Depuis le début de l’année hydrologique, environ la moitié du territoire métropolitain est en léger déficit (< 25 % par rapport à la normale). Quelques zones accusent un déficit compris entre 25 et 50 % de la normale.

L’eau dans le sol

Au 1er février, les sols sont saturés sur la majorité du territoire (Poitou-Charente, Bretagne, Normandie, nord, nord-est, Cévennes, Alpes et Pays basque). Le bassin parisien, la Sologne, l’Alsace, l’est du massif-Central, la vallée de la Garonne et du Gers ont des indices plus faibles. En revanche, de la bordure méditerranéenne du delta du Rhône aux départements des Pyrénées orientales et de l’Aude dans leur totalité, ainsi que le nord-ouest de la Corse, présentent des valeurs très faibles pour la saison (< 0,5 et localement < 0,3).

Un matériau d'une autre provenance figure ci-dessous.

Organism: Petunia axillaris
Source: MapMan bin assignment (PLAZA 5.0)

Genes assigned to this bin (2):
- Peaxi162Scf00123g01121
- Peaxi162Scf00389g00810

MapMan bin: Cellular respiration > oxidative phosphorylation > ATP synthase complex > membrane MF0 subcomplex > subunit d
Identifier: 2.4.6.1.4
Parent terms: is a Cellular respiration > oxidative phosphorylation > ATP synthase complex > membrane MF0 subcomplex
# RNA biosynthesis > organelle machinery > RNA polymerase activities > plastid-encoded RNA polymerase (PEP) complex > regulatory co-factor components > component TAC7

Organism: Asparagus officinalis
Source: MapMan bin assignment (PLAZA 5.0)

Genes assigned to this bin (3):
- evm.TU.AsparagusV1_05.1995.V1.1
- evm.TU.AsparagusV1_06.1428.V1.1
- evm.TU.AsparagusV1_08.2240.V1.1

Identifier: 15.6.1.2.3.2
Parent terms: is a RNA biosynthesis > organelle machinery > RNA polymerase activities > plastid-encoded RNA polymerase (PEP) complex > regulatory co-factor components
MapMan bin: RNA biosynthesis > organelle machinery > RNA polymerase activities > plastid-encoded RNA polymerase (PEP) complex > essential co-factor components
Species: Glycine max
Database: MapMan bin assignment (PLAZA 5.0)
Identifier: 15.6.1.2.2
Parent terms: is a RNA biosynthesis > organelle machinery > RNA polymerase activities > plastid-encoded RNA polymerase (PEP) complex
Child terms with annotated genes: RNA biosynthesis > organelle machinery > RNA polymerase activities > plastid-encoded RNA polymerase (PEP) complex > essential co-factor components > component PAP1/TAC3 (2); RNA biosynthesis > organelle machinery > RNA polymerase activities > plastid-encoded RNA polymerase (PEP) complex > essential co-factor components > component PAP10/TrxZ (2); RNA biosynthesis > organelle machinery > RNA polymerase activities > plastid-encoded RNA polymerase (PEP) complex > essential co-factor components > component PAP11/MURE (3); RNA biosynthesis > organelle machinery > RNA polymerase activities > plastid-encoded RNA polymerase (PEP) complex > essential co-factor components > component FLN2 (2); RNA biosynthesis > organelle machinery > RNA polymerase activities > plastid-encoded RNA polymerase (PEP) complex > essential co-factor components > component PAP2/TAC2 (2); RNA biosynthesis > organelle machinery > RNA polymerase activities > plastid-encoded RNA polymerase (PEP) complex > essential co-factor components > component PAP3/TAC10 (2); RNA biosynthesis > organelle machinery > RNA polymerase activities > plastid-encoded RNA polymerase (PEP) complex > essential co-factor components > component PAP4/FSD3 (1); RNA biosynthesis > organelle machinery > RNA polymerase activities > plastid-encoded RNA polymerase (PEP) complex > essential co-factor components > component PAP5/TAC12 (2); RNA biosynthesis > organelle machinery > RNA polymerase activities > plastid-encoded RNA polymerase (PEP) complex > essential co-factor components > component PAP6/FLN1 (2); RNA biosynthesis > organelle machinery > RNA polymerase activities > plastid-encoded RNA polymerase (PEP) complex > essential co-factor components > component PAP7/TAC14 (2); RNA biosynthesis > organelle machinery > RNA polymerase activities > plastid-encoded RNA polymerase (PEP) complex > essential co-factor components > component PAP8/TAC6 (2); RNA biosynthesis > organelle machinery > RNA polymerase activities > plastid-encoded RNA polymerase (PEP) complex > essential co-factor components > component PAP9/FSD2 (4)

RNA biosynthesis > organelle machinery > RNA polymerase activities > plastid-encoded RNA polymerase (PEP) complex > essential co-factor components > component PAP1/TAC3 (2):
LOC100802355 LOC100807191

RNA biosynthesis > organelle machinery > RNA polymerase activities > plastid-encoded RNA polymerase (PEP) complex > essential co-factor components > component PAP10/TrxZ (2):
- LOC100500580 (uncharacterized LOC100500580)
- LOC100784029 (thioredoxin-like protein CITRX, chloroplastic)

RNA biosynthesis > organelle machinery > RNA polymerase activities > plastid-encoded RNA polymerase (PEP) complex > essential co-factor components > component PAP11/MURE (3):
LOC100776096, LOC121174912, LOC100776022

RNA biosynthesis > organelle machinery > RNA polymerase activities > plastid-encoded RNA polymerase (PEP) complex > essential co-factor components > component FLN2 (2):
- LOC100786248 (fructokinase-like 2, chloroplastic)
- LOC100808370 (pfkB family carbohydrate kinase)

RNA biosynthesis > organelle machinery > RNA polymerase activities > plastid-encoded RNA polymerase (PEP) complex > essential co-factor components > component PAP2/TAC2 (2):
- LOC100797731 (pentatricopeptide repeat-containing protein At1g74850, chloroplastic)
- LOC100801366 (pentatricopeptide repeat-containing protein At1g74850, chloroplastic)

RNA biosynthesis > organelle machinery > RNA polymerase activities > plastid-encoded RNA polymerase (PEP) complex > essential co-factor components > component PAP3/TAC10 (2):
- LOC100775818 (protein PLASTID TRANSCRIPTIONALLY ACTIVE 10)
- LOC100783002 (protein PLASTID TRANSCRIPTIONALLY ACTIVE 10)

RNA biosynthesis > organelle machinery > RNA polymerase activities > plastid-encoded RNA polymerase (PEP) complex > essential co-factor components > component PAP4/FSD3 (1):
- LOC100778673 (superoxide dismutase [Fe] 3, chloroplastic)

RNA biosynthesis > organelle machinery > RNA polymerase activities > plastid-encoded RNA polymerase (PEP) complex > essential co-factor components > component PAP5/TAC12 (2):
- LOC100798194 (protein PLASTID TRANSCRIPTIONALLY ACTIVE 12, chloroplastic)
- Glyma.15G091200

RNA biosynthesis > organelle machinery > RNA polymerase activities > plastid-encoded RNA polymerase (PEP) complex > essential co-factor components > component PAP6/FLN1 (2):
LOC100819388, LOC100810729

RNA biosynthesis > organelle machinery > RNA polymerase activities > plastid-encoded RNA polymerase (PEP) complex > essential co-factor components > component PAP7/TAC14 (2):
- LOC100790985 (protein PLASTID TRANSCRIPTIONALLY ACTIVE 14-like)
- LOC100786962 (protein PLASTID TRANSCRIPTIONALLY ACTIVE 14)

RNA biosynthesis > organelle machinery > RNA polymerase activities > plastid-encoded RNA polymerase (PEP) complex > essential co-factor components > component PAP8/TAC6 (2):
LOC100792016 LOC100782614

RNA biosynthesis > organelle machinery > RNA polymerase activities > plastid-encoded RNA polymerase (PEP) complex > essential co-factor components > component PAP9/FSD2 (4):
- LOC100814802 (superoxide dismutase [Fe], chloroplastic)
- SODB (Fe-superoxide dismutase)
- SODB2 (iron-superoxide dismutase)
- LOC100813221 (superoxide dismutase [Fe], chloroplastic)
# Styrene degradation - Algoriphagus halophytocola
KEGG pathway ahao00643
Organism: Algoriphagus halophytocola (Prokaryotes > Bacteria > Bacteroidota > Algoriphagus)
Only part of this genome's gene assignments is listed here.
Class: Metabolism > Xenobiotics biodegradation and metabolism

## Reactions
- 4-Fumarylacetoacetate => Fumarate + Acetoacetate. Acetoacetate + Fumarate <=> 4-Fumarylacetoacetate + H2O (R01364, EC 3.7.1.2). Catalysed by fumarylacetoacetase: fahA (OM944_19250).
MapMan bin: Protein modification > phosphorylation > protein kinase (TLK)
Species: Vanilla planifolia
Database: MapMan bin assignment (PLAZA 5.0)
Identifier: 18.4.20
Parent terms: is a Protein modification > phosphorylation

Genes assigned to this bin (2):
- HPP92_004176
- HPP92_004177
Coenzyme metabolism > phylloquinone biosynthesis > 2-succinylbenzoate:CoA ligase (MenE)
Eucalyptus grandis, MapMan bin assignment (PLAZA 5.0)

Identifier: 7.14.4
Parent terms: is a Coenzyme metabolism > phylloquinone biosynthesis

Genes assigned to this bin (1):
- LOC104440701 (2-succinylbenzoate--CoA ligase, chloroplastic/peroxisomal)
RNA biosynthesis > DNA-dependent RNA polymerase (Pol) complexes > Pol I catalytic components
Anthoceros agrestis, MapMan bin assignment (PLAZA 5.0)

Identifier: 15.1.1
Parent terms: is a RNA biosynthesis > DNA-dependent RNA polymerase (Pol) complexes
Child terms with annotated genes: RNA biosynthesis > DNA-dependent RNA polymerase (Pol) complexes > Pol I catalytic components > subunit 1 (1); RNA biosynthesis > DNA-dependent RNA polymerase (Pol) complexes > Pol I catalytic components > subunit 2 (1)

RNA biosynthesis > DNA-dependent RNA polymerase (Pol) complexes > Pol I catalytic components > subunit 1 (1):
- AagrBONN_evm.TU.Sc2ySwM_117.4097

RNA biosynthesis > DNA-dependent RNA polymerase (Pol) complexes > Pol I catalytic components > subunit 2 (1):
- AagrBONN_evm.TU.Sc2ySwM_228.2856__2857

Début mars, la carte des écarts à la moyenne présente des zones excédentaires très peu étendues avec de faibles valeurs inférieures à 20 % (Charente, Gironde, Landes, du Poitou au sud du Berry et sur une partie des Alpes). La majorité du territoire est concernée par de faibles déficits (< 30 %). On observe enfin des déficits importants (supérieurs à 40 %) sur le nord-ouest de la Corse, le delta du Rhône, les côtes du Gard et de l’Hérault, la totalité des départements de l’Aude et des Pyrénées orientales et localement sur ceux de l’Ariège et de la Haute-Garonne.

Rivières

Les débits mensuels des cours d’eau sont très inférieurs aux normales saisonnières sur la quasi-totalité du territoire. Les cours d’eau de la moitié sud ont des déficits d’écoulement pouvant

atteindre sur certaines rivières des niveaux très importants (déficit supérieur à 80 %) dus au déficit important de la pluviométrie mensuelle. Les périodes de retour sont supérieures à dix ans par rapport aux moyennes saisonnières pour le sud de la métropole.

Barrages – réservoirs

Le remplissage des barrages est hétérogène. Sur les Alpes, le remplissage est proche de 50 %. Pour les Pyrénées, le remplissage moyen atteint tout juste le tiers des capacités. Le faible manteau neigeux fait craindre pour la poursuite du remplissage.

Limitation des usages de l’eau

La situation est d’ores et déjà préoccupante en Seine-et-Marne sur la

nappe du Champigny et en Haute-Garonne. Quelques collectivités commencent à rencontrer des difficultés pour l’alimentation en eau potable.